BEGIN

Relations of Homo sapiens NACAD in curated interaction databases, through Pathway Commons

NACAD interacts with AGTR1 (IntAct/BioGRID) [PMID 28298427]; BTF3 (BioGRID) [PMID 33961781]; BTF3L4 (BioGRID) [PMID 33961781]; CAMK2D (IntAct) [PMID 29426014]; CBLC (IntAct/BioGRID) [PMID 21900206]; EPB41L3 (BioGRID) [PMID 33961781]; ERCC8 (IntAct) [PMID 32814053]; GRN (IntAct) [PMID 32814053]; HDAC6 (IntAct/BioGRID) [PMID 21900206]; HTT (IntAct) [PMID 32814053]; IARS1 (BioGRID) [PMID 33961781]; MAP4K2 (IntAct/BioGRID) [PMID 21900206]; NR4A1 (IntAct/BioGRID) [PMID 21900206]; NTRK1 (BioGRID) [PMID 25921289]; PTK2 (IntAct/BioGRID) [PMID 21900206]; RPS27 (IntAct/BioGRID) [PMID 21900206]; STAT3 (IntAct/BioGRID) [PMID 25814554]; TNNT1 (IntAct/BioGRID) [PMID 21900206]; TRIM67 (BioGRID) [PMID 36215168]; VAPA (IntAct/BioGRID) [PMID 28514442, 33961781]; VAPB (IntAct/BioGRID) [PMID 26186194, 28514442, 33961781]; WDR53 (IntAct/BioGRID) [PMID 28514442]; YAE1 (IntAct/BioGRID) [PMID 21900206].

END
BEGIN

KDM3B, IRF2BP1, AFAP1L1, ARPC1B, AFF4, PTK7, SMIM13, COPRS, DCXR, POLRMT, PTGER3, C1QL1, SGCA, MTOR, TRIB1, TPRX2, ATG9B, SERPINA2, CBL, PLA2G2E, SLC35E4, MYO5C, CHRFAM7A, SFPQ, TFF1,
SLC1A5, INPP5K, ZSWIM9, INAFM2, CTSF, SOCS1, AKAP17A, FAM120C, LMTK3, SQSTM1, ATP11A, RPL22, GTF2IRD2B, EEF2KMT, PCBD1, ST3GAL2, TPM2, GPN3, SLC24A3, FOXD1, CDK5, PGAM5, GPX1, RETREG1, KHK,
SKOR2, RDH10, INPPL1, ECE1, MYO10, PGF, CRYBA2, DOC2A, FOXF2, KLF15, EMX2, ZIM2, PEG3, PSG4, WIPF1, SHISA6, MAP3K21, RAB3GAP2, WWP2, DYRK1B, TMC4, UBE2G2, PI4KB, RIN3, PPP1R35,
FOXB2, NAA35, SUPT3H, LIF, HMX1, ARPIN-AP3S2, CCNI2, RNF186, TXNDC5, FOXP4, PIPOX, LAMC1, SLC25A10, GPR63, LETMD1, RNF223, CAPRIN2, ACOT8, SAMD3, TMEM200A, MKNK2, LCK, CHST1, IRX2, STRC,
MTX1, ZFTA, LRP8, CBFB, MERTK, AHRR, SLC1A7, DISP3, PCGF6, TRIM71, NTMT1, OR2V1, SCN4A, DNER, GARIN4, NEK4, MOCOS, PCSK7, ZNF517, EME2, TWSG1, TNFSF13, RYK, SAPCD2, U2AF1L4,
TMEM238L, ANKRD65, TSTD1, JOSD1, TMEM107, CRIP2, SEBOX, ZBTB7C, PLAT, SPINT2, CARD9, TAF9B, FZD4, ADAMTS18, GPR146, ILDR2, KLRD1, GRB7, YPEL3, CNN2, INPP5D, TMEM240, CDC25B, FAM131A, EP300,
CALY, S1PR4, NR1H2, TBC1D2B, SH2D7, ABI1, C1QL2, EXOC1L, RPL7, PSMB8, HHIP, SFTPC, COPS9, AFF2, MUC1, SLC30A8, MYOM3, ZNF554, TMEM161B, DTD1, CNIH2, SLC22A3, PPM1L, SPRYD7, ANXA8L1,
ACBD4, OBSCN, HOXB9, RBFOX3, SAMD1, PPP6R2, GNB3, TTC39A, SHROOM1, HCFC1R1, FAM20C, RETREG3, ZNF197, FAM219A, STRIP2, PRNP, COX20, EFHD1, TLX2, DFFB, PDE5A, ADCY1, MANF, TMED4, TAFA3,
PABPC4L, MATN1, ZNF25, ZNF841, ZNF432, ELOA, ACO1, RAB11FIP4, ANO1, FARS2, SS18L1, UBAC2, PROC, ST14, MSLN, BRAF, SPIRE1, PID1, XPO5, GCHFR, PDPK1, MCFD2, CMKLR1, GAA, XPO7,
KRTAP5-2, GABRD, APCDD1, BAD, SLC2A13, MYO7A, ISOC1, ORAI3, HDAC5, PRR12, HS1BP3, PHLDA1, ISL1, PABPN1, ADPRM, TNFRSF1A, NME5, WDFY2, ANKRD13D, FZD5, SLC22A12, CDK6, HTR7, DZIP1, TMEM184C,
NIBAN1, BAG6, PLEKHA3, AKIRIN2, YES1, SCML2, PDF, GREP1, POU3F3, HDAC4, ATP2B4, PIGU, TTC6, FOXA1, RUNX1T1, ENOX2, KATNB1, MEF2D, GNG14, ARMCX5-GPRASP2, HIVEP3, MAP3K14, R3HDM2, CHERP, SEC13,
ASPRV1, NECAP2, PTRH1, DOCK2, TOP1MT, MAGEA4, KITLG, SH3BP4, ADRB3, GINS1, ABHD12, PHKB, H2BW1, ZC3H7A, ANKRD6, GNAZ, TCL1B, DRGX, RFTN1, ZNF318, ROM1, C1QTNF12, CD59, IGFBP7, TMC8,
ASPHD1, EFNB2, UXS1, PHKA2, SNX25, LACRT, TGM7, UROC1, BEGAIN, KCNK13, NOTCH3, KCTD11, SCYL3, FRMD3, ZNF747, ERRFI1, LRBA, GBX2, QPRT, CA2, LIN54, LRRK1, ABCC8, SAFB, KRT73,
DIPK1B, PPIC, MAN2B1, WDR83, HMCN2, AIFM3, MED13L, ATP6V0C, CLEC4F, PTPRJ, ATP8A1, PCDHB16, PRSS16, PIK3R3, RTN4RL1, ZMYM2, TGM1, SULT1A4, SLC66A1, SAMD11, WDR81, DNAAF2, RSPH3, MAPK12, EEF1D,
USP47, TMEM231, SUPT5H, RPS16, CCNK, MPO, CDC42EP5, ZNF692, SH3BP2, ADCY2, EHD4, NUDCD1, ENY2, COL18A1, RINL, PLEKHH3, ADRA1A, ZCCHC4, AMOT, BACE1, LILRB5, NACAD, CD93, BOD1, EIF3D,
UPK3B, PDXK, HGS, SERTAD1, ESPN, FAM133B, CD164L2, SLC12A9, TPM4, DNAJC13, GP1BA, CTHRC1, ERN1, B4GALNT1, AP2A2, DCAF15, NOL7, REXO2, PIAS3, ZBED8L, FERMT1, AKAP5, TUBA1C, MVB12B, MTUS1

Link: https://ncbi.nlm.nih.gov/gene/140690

END
BEGIN

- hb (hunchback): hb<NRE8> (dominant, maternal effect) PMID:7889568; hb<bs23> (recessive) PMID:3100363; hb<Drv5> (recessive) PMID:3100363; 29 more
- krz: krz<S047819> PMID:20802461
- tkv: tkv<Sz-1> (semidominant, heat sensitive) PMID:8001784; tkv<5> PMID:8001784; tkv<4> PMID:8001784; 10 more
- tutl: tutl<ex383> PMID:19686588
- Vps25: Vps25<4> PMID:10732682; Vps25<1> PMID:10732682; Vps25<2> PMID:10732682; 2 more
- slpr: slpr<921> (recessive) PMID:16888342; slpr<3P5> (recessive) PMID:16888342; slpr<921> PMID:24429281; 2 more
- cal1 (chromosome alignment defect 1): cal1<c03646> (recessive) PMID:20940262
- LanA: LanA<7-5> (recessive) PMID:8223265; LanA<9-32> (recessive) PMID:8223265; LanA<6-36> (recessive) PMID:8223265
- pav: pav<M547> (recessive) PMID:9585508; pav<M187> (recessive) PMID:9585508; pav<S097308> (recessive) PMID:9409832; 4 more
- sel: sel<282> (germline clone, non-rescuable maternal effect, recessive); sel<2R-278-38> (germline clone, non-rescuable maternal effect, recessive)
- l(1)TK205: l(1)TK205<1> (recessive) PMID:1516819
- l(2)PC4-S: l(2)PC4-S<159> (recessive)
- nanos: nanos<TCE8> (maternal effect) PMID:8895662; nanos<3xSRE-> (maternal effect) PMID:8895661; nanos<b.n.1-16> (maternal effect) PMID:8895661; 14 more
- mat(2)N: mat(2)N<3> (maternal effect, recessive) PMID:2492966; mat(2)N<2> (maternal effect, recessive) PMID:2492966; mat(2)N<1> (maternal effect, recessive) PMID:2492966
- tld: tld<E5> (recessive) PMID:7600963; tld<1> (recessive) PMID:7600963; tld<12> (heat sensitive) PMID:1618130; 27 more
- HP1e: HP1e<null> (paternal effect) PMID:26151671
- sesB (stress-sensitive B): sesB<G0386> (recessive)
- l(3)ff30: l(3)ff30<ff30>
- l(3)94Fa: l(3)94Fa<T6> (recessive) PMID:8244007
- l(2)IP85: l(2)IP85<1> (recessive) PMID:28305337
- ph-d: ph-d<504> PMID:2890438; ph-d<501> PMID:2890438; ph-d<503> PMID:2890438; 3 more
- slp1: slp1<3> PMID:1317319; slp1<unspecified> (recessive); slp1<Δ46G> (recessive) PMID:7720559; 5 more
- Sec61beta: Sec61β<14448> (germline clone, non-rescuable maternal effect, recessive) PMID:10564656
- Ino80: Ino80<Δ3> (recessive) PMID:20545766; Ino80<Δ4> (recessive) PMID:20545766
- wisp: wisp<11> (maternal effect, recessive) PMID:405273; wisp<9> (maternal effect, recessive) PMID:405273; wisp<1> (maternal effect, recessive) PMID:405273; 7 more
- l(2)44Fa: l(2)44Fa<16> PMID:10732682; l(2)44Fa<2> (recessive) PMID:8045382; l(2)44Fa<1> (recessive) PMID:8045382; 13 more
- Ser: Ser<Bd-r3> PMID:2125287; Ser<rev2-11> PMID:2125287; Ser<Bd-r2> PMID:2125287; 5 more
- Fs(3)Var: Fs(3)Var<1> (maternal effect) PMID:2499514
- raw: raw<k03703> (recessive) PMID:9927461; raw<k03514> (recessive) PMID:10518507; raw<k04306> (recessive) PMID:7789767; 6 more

END

> **WORK TO COMPLETE**
Keep both end lines and retype everything in the records above from the line containing "- sesB (stress-sensitive" through the line containing "- wisp: wisp<11>", exactly, with nothing else.

> **ANSWER FOR THE TASK**
- sesB (stress-sensitive B): sesB<G0386> (recessive)
- l(3)ff30: l(3)ff30<ff30>
- l(3)94Fa: l(3)94Fa<T6> (recessive) PMID:8244007
- l(2)IP85: l(2)IP85<1> (recessive) PMID:28305337
- ph-d: ph-d<504> PMID:2890438; ph-d<501> PMID:2890438; ph-d<503> PMID:2890438; 3 more
- slp1: slp1<3> PMID:1317319; slp1<unspecified> (recessive); slp1<Δ46G> (recessive) PMID:7720559; 5 more
- Sec61beta: Sec61β<14448> (germline clone, non-rescuable maternal effect, recessive) PMID:10564656
- Ino80: Ino80<Δ3> (recessive) PMID:20545766; Ino80<Δ4> (recessive) PMID:20545766
- wisp: wisp<11> (maternal effect, recessive) PMID:405273; wisp<9> (maternal effect, recessive) PMID:405273; wisp<1> (maternal effect, recessive) PMID:405273; 7 more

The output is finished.